This year, all Christians across the world will celebrate Easter on the same day. This is unusual. Typically, Catholic Christians and Eastern Orthodox Christians observe Easter separately, using two different calendars. The last time our Easters matched was in 2017; the next time will be 2028.
What’s going on here? What explains this discrepancy?
The dating of Easter is tied to the Jewish feast of the Passover. The final events of Jesus’s life all took place within the context of the Passover. The Last Supper was a Passover meal. More than that, Jesus’s death and resurrection is understood as the definitive Passover sacrifice. Indeed, we say that, in his resurrection, Jesus passed over from death into life. And so Christianity’s Easter is irrevocably tied to the date of Judaism’s Passover.
The Jewish people, of course, date the Passover upon instructions from the Book of Leviticus: “In the first month, on the fourteenth day of the month in the evening, is the Lord’s Passover” (Lev 23:5). The Jewish lunar calendar names this first month “Nisan.”
And yet, from pretty much the beginning, Christians were unable to get on the same page with respect to the proper date for Easter.

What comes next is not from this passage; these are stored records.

negative regulation of androgen receptor signaling pathway (GO:0060766)
Mus musculus, miEAA, GO Annotations indirect mature

microRNAs (70):
mmu-miR-128-3p, mmu-miR-466d-5p, mmu-miR-742-3p, mmu-miR-362-3p, mmu-miR-1264-3p, mmu-miR-5101, mmu-miR-199a-5p, mmu-miR-181d-5p, mmu-miR-669b-5p, mmu-miR-129-5p, mmu-miR-223-3p, mmu-miR-3090-5p, mmu-miR-329-3p, mmu-miR-369-3p, mmu-miR-146b-5p, mmu-miR-133a-3p, mmu-miR-9-5p, mmu-miR-181c-5p, mmu-miR-34a-5p, mmu-miR-3065-5p, mmu-miR-377-3p, mmu-miR-124-3p, mmu-miR-1a-3p, mmu-miR-217-5p, mmu-miR-15a-5p,
mmu-miR-181b-5p, mmu-miR-503-5p, mmu-miR-34b-5p, mmu-miR-466p-3p, mmu-miR-22-3p, mmu-miR-344d-3p, mmu-miR-195a-5p, mmu-miR-181a-5p, mmu-miR-17-5p, mmu-miR-29a-3p, mmu-miR-543-3p, mmu-miR-20a-5p, mmu-miR-3076-5p, mmu-miR-346-3p, mmu-miR-362-5p, mmu-miR-1897-5p, mmu-miR-669m-3p, mmu-miR-29b-3p, mmu-miR-344e-3p, mmu-miR-425-5p, mmu-miR-466n-3p, mmu-miR-340-5p, mmu-miR-466k, mmu-miR-466l-5p, mmu-miR-7b-5p,
mmu-miR-136-5p, mmu-miR-374b-5p, mmu-miR-200a-3p, mmu-miR-466f-3p, mmu-miR-466i-5p, mmu-miR-410-3p, mmu-miR-467f, mmu-miR-466c-3p, mmu-miR-342-3p, mmu-miR-466b-3p, mmu-miR-335-3p, mmu-miR-138-5p, mmu-miR-493-3p, mmu-let-7b-5p, mmu-miR-494-3p, mmu-miR-466i-3p, mmu-miR-324-3p, mmu-miR-692, mmu-miR-18a-5p, mmu-miR-204-5p
# Coffin-Siris syndrome 4

Organism: Danio rerio
Source: Alliance of Genome Resources disease annotations
Evidence codes: IEA electronic annotation

A Coffin-Siris syndrome that has material basis in an autosomal dominant mutation of the SMARCA4 gene on chromosome 19p13.2.

Associated genes (1):
- smarca4a (SWI/SNF related BAF chromatin remodeling complex subunit ATPase 4a): implicated via orthology, IEA based on SMARCA4 (Hsa)

Identifier: DOID:0070046
Synonyms: autosomal dominant mental retardation 16; CSS4; INTELLECTUAL DISABILITY, AUTOSOMAL DOMINANT 16; MRD16
Parent terms: is a Coffin-Siris syndrome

There are three stages to the history of this controversy.
First Stage
In the 2nd Century, Christians in Rome, wanting to recognize the fact that Jesus rose on a Sunday, celebrated Easter on the Sunday following the 14th of Nisan. On the other hand, in Asia Minor (present-day Turkey), as well as in Jerusalem and Syria, Christians celebrated Easter on exactly the 14th day of Nisan, no matter what day of the week it was. These Christians were sometimes called “Quartodecimans” (quarta decima means “fourteenth” in Latin).
It’s unclear which tradition is the more ancient. The Christians in Rome claimed they received the practice of celebrating Easter on a Sunday from the Apostles Peter and Paul, who died in Rome. The Quartodecimans claimed their tradition came from the Apostle John. Saint Polycarp, who was a disciple of the Apostle John, claimed he learned the practice from John himself.1
Long after St. Polycarp, though, the Quartodecimans were excommunicated by the Pope and formed their own separated church, only dying out after several centuries.
Second Stage
After a hundred years or so, the controversy emerged again. This time, the question was not whether or not Easter should be celebrated on a Sunday. The question was: which Sunday?
The Christians of Antioch (where the Quartodecimans formerly flourished) simply borrowed the Jewish calendar to determine the date of Easter. Easter was just the Sunday after the Jewish people celebrated their Passover. Most other Christians, though, ignored the Jewish calendar and calculated the date for Easter on their own using the Julian Calendar of the Romans. Because they were using two separate astronomical calendars, though, there were many years in which Christians in Syria celebrated Easter on a different date from Christians in the rest of the world.
In 325, the Council of Nicaea took up this discrepancy and determined that Christians would universally utilize the Julian Calendar of the Romans, not the calendar of Judaism. Regardless of the Jewish Passover, then, Christians were to celebrate Easter on the Sunday after the first full moon following the vernal equinox (the vernal equinox is when the sun is exactly above the equator).
Third Stage
For several hundreds years, this worked. Sort of.
It turns out that the Julian Calendar the Church had been utilizing was actually inaccurate. In the 16th century, after several hundred years, the real vernal equinox was actually 10 days off from the calendar’s date.
In response, Pope Gregory XIII commissioned a new calendar – the Gregorian Calendar – which rectified the 10 day discrepancy. After October 4th, 1582, the people of the Western world woke up, not to October 5th, but to October 15th.
Herein lies the next difficulty – indeed, the difficulty we’re still dealing with.
Five hundred years before Gregory changed the calendar, the Eastern and Western churches split in two. This is the Great Western Schism of 1054, which saw the Catholic Church and Eastern Orthodoxy divide from each other. The difficulty was that, when Gregory promulgated his new calendar, none of the churches of Eastern Orthodoxy went along with him. Indeed, to this day, Eastern Orthodoxy calculates the date of Easter using the Julian Calendar while the Catholic Church uses the new Gregorian calendar.
See Eusebius, Church History, Book V, Chapter 24.